What is expected -> The response must contain every line below in which "gamma" appears.

Saved data entries ->

----------

Hyaluronan Metabolism in Mus musculus
Subsystem of RAW264_7_v2 (chebaleksandr/MACROPHAGE_BI_2018), a genome-scale metabolic model of Mus musculus. It holds 5 reactions and 6 genes.

reaction | equation | compartment | EC | gene rule | PMID
Beta-glucuronidase, lysosomal | H2O + hyaluronan => D-Glucuronate + hyaluronan degradation product 1 | lysosome | - | Gusb | -
Beta-N-acetylhexosaminidase, lysosomal | H2O + hyaluronan degradation product 1 => N-Acetyl-D-glucosamine + hyaluronan biosynthesis; precursor 1 | lysosome | - | (Hexa and Hexb) or (Hexa) or (Hexb) | -
Beta-glucuronidase, lysosomal | 2 H2O + hyaluronan biosynthesis; precursor 1 => N-Acetyl-D-glucosamine + D-Glucuronate | lysosome | - | Gusb | -
Hyaluronan synthase | UDP-N-acetyl-D-glucosamine [cytoplasm] + UDP-D-glucuronate [cytoplasm] => 2 H+ [cytoplasm] + hyaluronan biosynthesis; precursor 1 [extracellular] + 2 UDP [cytoplasm] | several | - | (Has3) or (Has1) or (Has3) or (Has2) | -
Hyaluronan synthase | hyaluronan biosynthesis; precursor 1 [extracellular] + UDP-N-acetyl-D-glucosamine [cytoplasm] + UDP-D-glucuronate [cytoplasm] => 2 H+ [cytoplasm] + hyaluronan [extracellular] + 2 UDP [cytoplasm] | several | - | (Has3) or (Has1) or (Has3) or (Has2) | -
## Reaction sequence 14
1. IMP => N6-(1,2-Dicarboxyethyl)-AMP. GTP + IMP + L-Aspartate <=> GDP + Orthophosphate + N6-(1,2-Dicarboxyethyl)-AMP (R01135, EC 6.3.4.4). Catalysed by adenylosuccinate synthase: JLK41_03270.
2. N6-(1,2-Dicarboxyethyl)-AMP => AMP. N6-(1,2-Dicarboxyethyl)-AMP <=> Fumarate + AMP (R01083, EC 4.3.2.2). Catalysed by adenylosuccinate lyase: purB (JLK41_11970).
3. AMP => ADP. ATP + AMP <=> 2 ADP (R00127, EC 2.7.4.3). Catalysed by adenylate kinase: adk (JLK41_18675).
4. ADP => ATP. ATP + NDP <=> ADP + Nucleoside triphosphate (R00331, EC 2.7.4.6). Catalysed by nucleoside-diphosphate kinase: ndk.

## Reaction sequence 15
1. Octanoyl-[acp] => [Lipoyl-carrier protein E2]-N6-octanoyl-L-lysine. Octanoyl-[acp] + Lipoyl-carrier protein E2 <=> [Lipoyl-carrier protein E2]-N6-octanoyl-L-lysine + Acyl-carrier protein (R12427, EC 2.3.1.181). Catalysed by lipoyl(octanoyl) transferase: lipB (JLK41_21020).
2. [Lipoyl-carrier protein E2]-N6-octanoyl-L-lysine => Enzyme N6-(dihydrolipoyl)lysine. [Lipoyl-carrier protein E2]-N6-octanoyl-L-lysine + [Fe-S] cluster scaffold protein carrying a [4Fe-4S]2+ cluster + 2 S-Adenosyl-L-methionine + 2 Reduced [2Fe-2S] ferredoxin + 8 H+ <=> Enzyme N6-(dihydrolipoyl)lysine + [Fe-S] cluster scaffold protein + 2 Hydrogen sulfide + 4 Fe2+ + 2 L-Methionine + 2 5'-Deoxyadenosine + 2 Oxidized [2Fe-2S] ferredoxin (R12423, EC 2.8.1.8). Catalysed by lipoyl synthase: lipA (JLK41_21015).
3. From the substrate of step 1: Octanoyl-[acp] => [Glycine cleavage system H]-N6-octanoyl-L-lysine. Octanoyl-[acp] + Glycine cleavage system H <=> [Glycine cleavage system H]-N6-octanoyl-L-lysine + Acyl-carrier protein (R12428, EC 2.3.1.181). Catalysed by lipoyl(octanoyl) transferase: lipB.
4. [Glycine cleavage system H]-N6-octanoyl-L-lysine => Dihydrolipoylprotein. [Glycine cleavage system H]-N6-octanoyl-L-lysine + [Fe-S] cluster scaffold protein carrying a [4Fe-4S]2+ cluster + 2 S-Adenosyl-L-methionine + 2 Reduced [2Fe-2S] ferredoxin + 8 H+ <=> Dihydrolipoylprotein + [Fe-S] cluster scaffold protein + 2 Hydrogen sulfide + 4 Fe2+ + 2 L-Methionine + 2 5'-Deoxyadenosine + 2 Oxidized [2Fe-2S] ferredoxin (R12424, EC 2.8.1.8). Catalysed by lipoyl synthase: lipA.

## Reaction sequence 16
1. L-Glutamate => gamma-L-Glutamyl-L-cysteine. ATP + L-Glutamate + L-Cysteine <=> ADP + Orthophosphate + gamma-L-Glutamyl-L-cysteine (R00894, EC 6.3.2.2). Catalysed by glutamate---cysteine ligase: JLK41_01730.
2. gamma-L-Glutamyl-L-cysteine => Glutathione. ATP + gamma-L-Glutamyl-L-cysteine + Glycine <=> ADP + Orthophosphate + Glutathione (R00497, EC 6.3.2.3). Catalysed by glutathione synthase: gshB (JLK41_01950).

## Reaction sequence 17
1. Uroporphyrinogen III => Precorrin 2. Reaction R03194 (cobA, JLK41_01335), as in step 6 of reaction sequence 6.
2. Precorrin 2 => Precorrin 3A. S-Adenosyl-L-methionine + Precorrin 2 <=> S-Adenosyl-L-homocysteine + Precorrin 3A + H+ (R03948, EC 2.1.1.130). Catalysed by precorrin-2/cobalt-factor-2 C20-methyltransferase: JLK41_25080.
3. Precorrin 3A => Precorrin 3B. Precorrin 3A + Oxygen + NADH + H+ <=> Precorrin 3B + NAD+ + H2O (R05217, EC 1.14.13.83). Catalysed by precorrin-3B synthase: cobG (JLK41_25070).
4. Precorrin 3B => Precorrin 4. S-Adenosyl-L-methionine + Precorrin 3B <=> S-Adenosyl-L-homocysteine + Precorrin 4 (R05180, EC 2.1.1.131). Catalysed by cobalt-precorrin 5A hydrolase / cobalt-factor III methyltransferase / precorrin-3B C17-methyltransferase: cobJ (JLK41_25085).
5. Precorrin 4 => Precorrin 5. S-Adenosyl-L-methionine + Precorrin 4 <=> S-Adenosyl-L-homocysteine + Precorrin 5 (R05181, EC 2.1.1.133). Catalysed by precorrin-4/cobalt-precorrin-4 C11-methyltransferase: cobM (JLK41_25180).
6. Precorrin 5 => Precorrin 6X. Precorrin 6X + Acetate + S-Adenosyl-L-homocysteine <=> Precorrin 5 + S-Adenosyl-L-methionine + H2O (R05219, EC 2.1.1.152). Catalysed by precorrin-6A synthase: JLK41_25145.
7. Precorrin 6X => Precorrin 6Y. Precorrin 6Y + NADP+ <=> Precorrin 6X + NADPH + H+ (R05150, EC 1.3.1.54). Catalysed by precorrin-6A/cobalt-precorrin-6A reductase: JLK41_25060.
8. Precorrin 6Y => Precorrin 8X. 2 S-Adenosyl-L-methionine + Precorrin 6Y <=> 2 S-Adenosyl-L-homocysteine + Precorrin 8X + CO2 (R05149, EC 2.1.1.132). Catalysed by precorrin-6B C5,15-methyltransferase / cobalt-precorrin-6B C5,C15-methyltransferase: cbiE (JLK41_25065).
9. Precorrin 8X <=> Hydrogenobyrinate (R05177, EC 5.4.99.61). Catalysed by precorrin-8X/cobalt-precorrin-8 methylmutase: JLK41_25075.
10. Hydrogenobyrinate => Hydrogenobyrinate a,c diamide. Hydrogenobyrinate + 2 L-Glutamine + 2 ATP + 2 H2O <=> Hydrogenobyrinate a,c diamide + 2 Orthophosphate + 2 L-Glutamate + 2 ADP (R05224, EC 6.3.5.9). Catalysed by cobyrinic acid a,c-diamide synthase: JLK41_09480.
11. Hydrogenobyrinate a,c diamide => Cob(II)yrinate a,c diamide. Hydrogenobyrinate a,c diamide + Cobalt ion + ATP + H2O <=> Cob(II)yrinate a,c diamide + Orthophosphate + ADP + H+ (R05227, EC 6.6.1.2). Catalysed by cobaltochelatase CobN: cobN (JLK41_05875), cobN (JLK41_25165).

----------

Task response ->
1. L-Glutamate => gamma-L-Glutamyl-L-cysteine. ATP + L-Glutamate + L-Cysteine <=> ADP + Orthophosphate + gamma-L-Glutamyl-L-cysteine (R00894, EC 6.3.2.2). Catalysed by glutamate---cysteine ligase: JLK41_01730.
2. gamma-L-Glutamyl-L-cysteine => Glutathione. ATP + gamma-L-Glutamyl-L-cysteine + Glycine <=> ADP + Orthophosphate + Glutathione (R00497, EC 6.3.2.3). Catalysed by glutathione synthase: gshB (JLK41_01950).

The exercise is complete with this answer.